#### RAW DATA:
- ammonium + ATP + hydrogencarbonate <-> carbamoyl phosphate + ADP + H2O + H+ in the cytosol. carbamate kinase, encoded by (UTI89_C0549) or (UTI89_C3259) or (UTI89_C4856) or (UTI89_C0352) or (UTI89_C4405).
- carbamoyl phosphate + ATP + H2O -> phosphate + diphosphate + (O-carbamoyl)adenylate in the cytosol. hydrogenase maturation protein HypF, encoded by UTI89_C3074.
- (O-carbamoyl)adenylate + a HypE hydrogenase maturation protein -> a HypE hydrogenase maturation protein-S-carboxamide + AMP + H+ in the cytosol. hydrogenase maturation protein HypF, encoded by UTI89_C3074.
- a HypE hydrogenase maturation protein-S-carboxamide + ATP -> a HypE hydrogenase maturation protein-S-cyanate + ADP + phosphate + H+ in the cytosol. hydrogenase isoenzymes formation protein HypE, encoded by UTI89_C3093.
- carbamoyl phosphate -> cyanate + phosphate + H+ in the cytosol. RXN-17753, no gene assigned.
- carbamoyl phosphate + a [HypE hydrogenase maturation protein] C-terminal L-cysteine + ATP + H2O -> a [HypE hydrogenase maturation protein] C-terminal S-carboxamidyl-L-cysteine + AMP + diphosphate + phosphate + H+ in the cytosol. HypF carbamoyltransferase, encoded by UTI89_C3074.
- hydrogencarbonate <-> carbonate + H+ in the cytosol. RXN-18032, no gene assigned.
- carbamate + H2O + H+ <-> hydrogencarbonate + ammonium in the cytosol. carbamate kinase, encoded by (UTI89_C0549) or (UTI89_C4856) or (UTI89_C3259) or (UTI89_C0352) or (UTI89_C4405).
- glycyl-glycine + γ-glutamyl-p-nitroanilide -> γ-L-glutamyl-glycylglycine + 4-nitroaniline in the cytosol. gamma-glutamyltranspeptidase precursor, encoded by UTI89_C3954.
- a long-linear α-D-glucan + α-D-glucopyranose <-> 2 a short 1,4-α-D-glucan in the cytosol. 4-alpha-glucanotransferase, encoded by UTI89_C3917.
- a folate + NADPH + H+ -> a 7,8-dihydrofolate + NADP+ in the cytosol. dihydrofolate reductase, encoded by (UTI89_C0054) or (UTI89_C1794).
- (2Z,4Z)-2-chloro-3-hydroxyhexa-2,4-dienedioate <-> 5-chloromaleylacetate in the cytosol. RXN-18364, no gene assigned.
- 2-dehydro-3-deoxy-D-octonate <-> 3-deoxy-α-D-manno-2-octulosonate in the cytosol. RXN-18392, no gene assigned.
- a 7,8-dihydro-8-oxoguanine in DNA + H2O -> 7,8-dihydro-8-oxoguanine + a 5'-phospho-[DNA] + a [DNA]-nucleotide-3'-phosphate + 4-oxo-2-pentenal + 2 H+ in the cytosol. formamidopyrimidine DNA glycosylase, encoded by UTI89_C4178.
- roseoflavin + ATP -> roseoflavin 5'-phosphate + ADP + H+ in the cytosol. riboflavin biosynthesis protein RibF; riboflavin kinase (flavokinase), encoded by UTI89_C0027.
- H+ + roseoflavin 5'-phosphate + ATP -> roseoflavin adenine dinucleotide + diphosphate in the cytosol. RXN-18511, encoded by UTI89_C0027.
- a peptide with an N-terminal L-lysine + H2O -> L-lysine + a peptide in the cytosol. aminopeptidase B, encoded by UTI89_C2845.
- a cytidine34 in tRNAIle2 + L-lysine + ATP -> a lysidine34 in tRNAIle2 + AMP + diphosphate + 2 H+ in the cytosol. L-lysine:[tRNAIle2]-cytidine34 ligase (AMP-forming), encoded by UTI89_C0203.
- benzo[a]pyrene-4,5-oxide + H2O -> (4R,5R)-benzo[a]pyrene-trans-4,5-dihydrodiol in the cytosol. hypothetical protein YihX, encoded by UTI89_C4469.
- styrene oxide + H2O -> (1S)-1-phenylethane-1,2-diol in the cytosol. hypothetical protein YihX, encoded by UTI89_C4469.
- AZD1979 + H2O -> M1 in the cytosol. hypothetical protein YihX, encoded by UTI89_C4469.
- a Chi-site containing double stranded DNA with a blunt end + ATP + H2O + a RecA DNA recombination and repair protein -> a double stranded DNA with a RecA protein loaded 3' overhang + ADP + phosphate + H+ in the cytosol. exodeoxyribonuclease V, encoded by (UTI89_C3221) or (UTI89_C3223) or (UTI89_C3220).
- 2 hispidin + hydrogen peroxide -> 3,14'-bihispidinyl + 2 H2O in the cytosol. bifunctional catalase HPI/peroxidase HPI, encoded by (UTI89_C4532) or (UTI89_C2807).
- a 1-acyl-2-lyso-phosphatidylethanolamine + H2O -> a carboxylate + sn-glycero-3-phosphoethanolamine + H+ in the cytosol. lysophospholipase L2, encoded by UTI89_C4389.
- {[4-({1-[5-(4-methoxyphenyl)-1,3,4-oxadiazole-2-carbonyl]azetidin-3-yl}oxy)phenyl]methyl}(methyl)[(3-methyloxetan-3-yl)methyl]amine + H2O -> 2-[({[4-({1-[5-(4-methoxyphenyl)-1,3,4-oxadiazole-2-yl}oxy)phenyl]methyl}(methyl)amino)methyl]-2-methylpropane-1,3-diol in the cytosol. hypothetical protein YihX, encoded by UTI89_C4469.
- 7,8-dihydrofolate monoglutamate + NADPH + H+ -> 5,6,7,8-tetrahydrofolate + NADP+ in the cytosol. dihydrofolate reductase, encoded by (UTI89_C0054) or (UTI89_C1794).
- 2 ATP + 2 cob(II)alamin + a [reduced flavoprotein] + 2 H2O -> 2 adenosylcobalamin + 2 diphosphate + 2 phosphate + an [oxidized flavoprotein] + 2 H+ in the cytosol. RXN-19336, encoded by UTI89_C2783.
- 1-(4-methoxyphenyl)-N-methyl-N-[(3-methyloxetan-3-yl)methyl]methanamine + H2O -> 2-{[(4-methoxybenzyl)(methyl)amino]methyl}-2-methylpropane-1,3-diol in the cytosol. hypothetical protein YihX, encoded by UTI89_C4469.
- D-cysteine -> hydrogen sulfide + 2-aminoprop-2-enoate in the cytosol. RXN-19381, encoded by UTI89_C2120.
- cis-vaccenyl acetate + H2O -> cis-vaccenyl alcohol + acetate + H+ in the cytosol. RXN-19416, encoded by (UTI89_C3913) or (UTI89_C0504).
- 2,3-dihydroxybenzoate + a holo-[EntB aryl-carrier protein] + ATP -> a 2,3-dihydroxybenzoyl-[EntB aryl-carrier protein] + AMP + diphosphate in the cytosol. enterobactin synthetase component F, encoded by (UTI89_C2187) or (UTI89_C0588) or (UTI89_C0596) or (UTI89_C0597).
- 2,3-dihydroxybenzoate + an aryl-carrier protein + ATP -> a 2,3-dihydroxybenzoyl-[aryl-carrier protein] + AMP + diphosphate in the cytosol. RXN-19447, encoded by UTI89_C0596.
- 2,3-dihydroxybenzoate + a holo-[DhbB aryl-carrier protein] + ATP -> a 2,3-dihydroxybenzoyl-[DhbB aryl-carrier protein] + AMP + diphosphate in the cytosol. RXN-19450, encoded by UTI89_C0596.
- an apo [peptidyl-carrier protein] + CoA -> adenosine 3',5'-bisphosphate + a holo [peptidyl-carrier protein] + H+ in the cytosol. holo-[acyl-carrier protein] synthase, encoded by (UTI89_C3991) or (UTI89_C2884).
- trimethylamine N-oxide + 2 a reduced TorC protein + 3 H+ -> 2 an oxidized TorC protein + H2O + trimethylamine in the cytosol. trimethylamine-N-oxide reductase 1 precursor, encoded by (UTI89_C2076) or (UTI89_C1061) or (UTI89_C2077) or (UTI89_C1060).
- trimethylamine N-oxide + 2 a reduced TorY protein + 3 H+ -> trimethylamine + 2 an oxidized TorY protein + H2O in the cytosol. trimethylamine-N-oxide reductase 2 precursor, encoded by (UTI89_C2076) or (UTI89_C1061) or (UTI89_C2077) or (UTI89_C1060).
- a glycyl-[tRNAAla] + H2O -> glycine + a tRNAAla + H+ in the cytosol. RXN-19726, encoded by UTI89_C4471.
- a D-tyrosyl-[tRNATyr] + H2O -> D-tyrosine + a tRNATyr + H+ in the cytosol. RXN-19727, encoded by UTI89_C4471.
- a D-aspartyl-[tRNAasp] + H2O -> D-aspartate + tRNAasp + H+ in the cytosol. RXN-19728, encoded by UTI89_C4471.
- a D-tryptophanyl-[tRNATrp] + H2O -> D-tryptophan + a tRNATrp + H+ in the cytosol. RXN-19729, encoded by UTI89_C4471.
- p-nitrophenyl-β-D-galactoside + H2O -> 4-nitrophenol + Galactose + H+ in the cytosol. beta-galactosidase, encoded by (UTI89_C3516) or (UTI89_C0371) or (UTI89_C3517).
- a pectin + H2O -> H+ + a pectate + methanol in the cytosol. putative lipoprotein YbhC precursor, encoded by UTI89_C0770.
- methanol + hydrogen peroxide -> formaldehyde + 2 H2O in the cytosol. catalase HPII, encoded by (UTI89_C1925) or (UTI89_C4532).
- ATP + D-sedoheptulose -> ADP + D-sedoheptulose 1-phosphate + H+ in the cytosol. hypothetical protein, encoded by (UTI89_C0415) or (UTI89_C3698 and UTI89_C3691).
- an [RNA] containing cytidine + H2O -> an [RNA]-3'-cytidine-3'-phosphate + a 5'-hydroxy-ribonucleotide-3'-[RNA] + H+ in the cytosol. RXN-19932, encoded by UTI89_C0613.
- an [RNA] containing uridine + H2O -> an [RNA]-3'-uridine-3'-phosphate + a 5'-hydroxy-ribonucleotide-3'-[RNA] + H+ in the cytosol. RXN-19933, encoded by UTI89_C0613.
- an [RNA] containing cytidine -> an [RNA]-3'-cytidine-2',3'-cyclophosphate + a 5'-hydroxy-ribonucleotide-3'-[RNA] in the cytosol. RXN-19934, encoded by UTI89_C0613.
- an [RNA]-3'-cytidine-2',3'-cyclophosphate + H2O -> H+ + an [RNA]-3'-cytidine-3'-phosphate in the cytosol. RXN-19935, encoded by UTI89_C0613.
- an [RNA] containing uridine -> an [RNA]-3'-uridine-2',3'-cyclophosphate + a 5'-hydroxy-ribonucleotide-3'-[RNA] in the cytosol. RXN-19936, encoded by UTI89_C0613.
- an [RNA]-3'-uridine-2',3'-cyclophosphate + H2O -> an [RNA]-3'-uridine-3'-phosphate + H+ in the cytosol. RXN-19937, encoded by UTI89_C0613.
- a [disulfide-bond carrier protein] with reduced L-cysteine residues [extracellular] + an [oxidized DsbB protein] [cytosol] -> a [disulfide-bond carrier protein] carrying a disulfide bond [extracellular] + a [reduced DsbB protein] [cytosol]. RXN-20160, encoded by UTI89_C1371.
- 4-nitrocatecholsulfate + H2O -> H+ + 4-nitrocatechol + sulfate in the cytosol. putative sulfatase, encoded by (UTI89_C1712) or (UTI89_C4359) or (UTI89_C2466) or (UTI89_C3605) or (UTI89_C4881) or (UTI89_C4708) or (UTI89_C4086) or (UTI89_C4546) or (UTI89_C2552).
- S-adenosyl-L-methionine <-> (R)-S-adenosyl-L-methionine in the cytosol. RXN-20459, no gene assigned.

#### EXERCISE:
From the line with "- a [disulfide-bond" to the final line of the data above, please reproduce every line exactly and add nothing.

#### YOUR RESPONSE:
- a [disulfide-bond carrier protein] with reduced L-cysteine residues [extracellular] + an [oxidized DsbB protein] [cytosol] -> a [disulfide-bond carrier protein] carrying a disulfide bond [extracellular] + a [reduced DsbB protein] [cytosol]. RXN-20160, encoded by UTI89_C1371.
- 4-nitrocatecholsulfate + H2O -> H+ + 4-nitrocatechol + sulfate in the cytosol. putative sulfatase, encoded by (UTI89_C1712) or (UTI89_C4359) or (UTI89_C2466) or (UTI89_C3605) or (UTI89_C4881) or (UTI89_C4708) or (UTI89_C4086) or (UTI89_C4546) or (UTI89_C2552).
- S-adenosyl-L-methionine <-> (R)-S-adenosyl-L-methionine in the cytosol. RXN-20459, no gene assigned.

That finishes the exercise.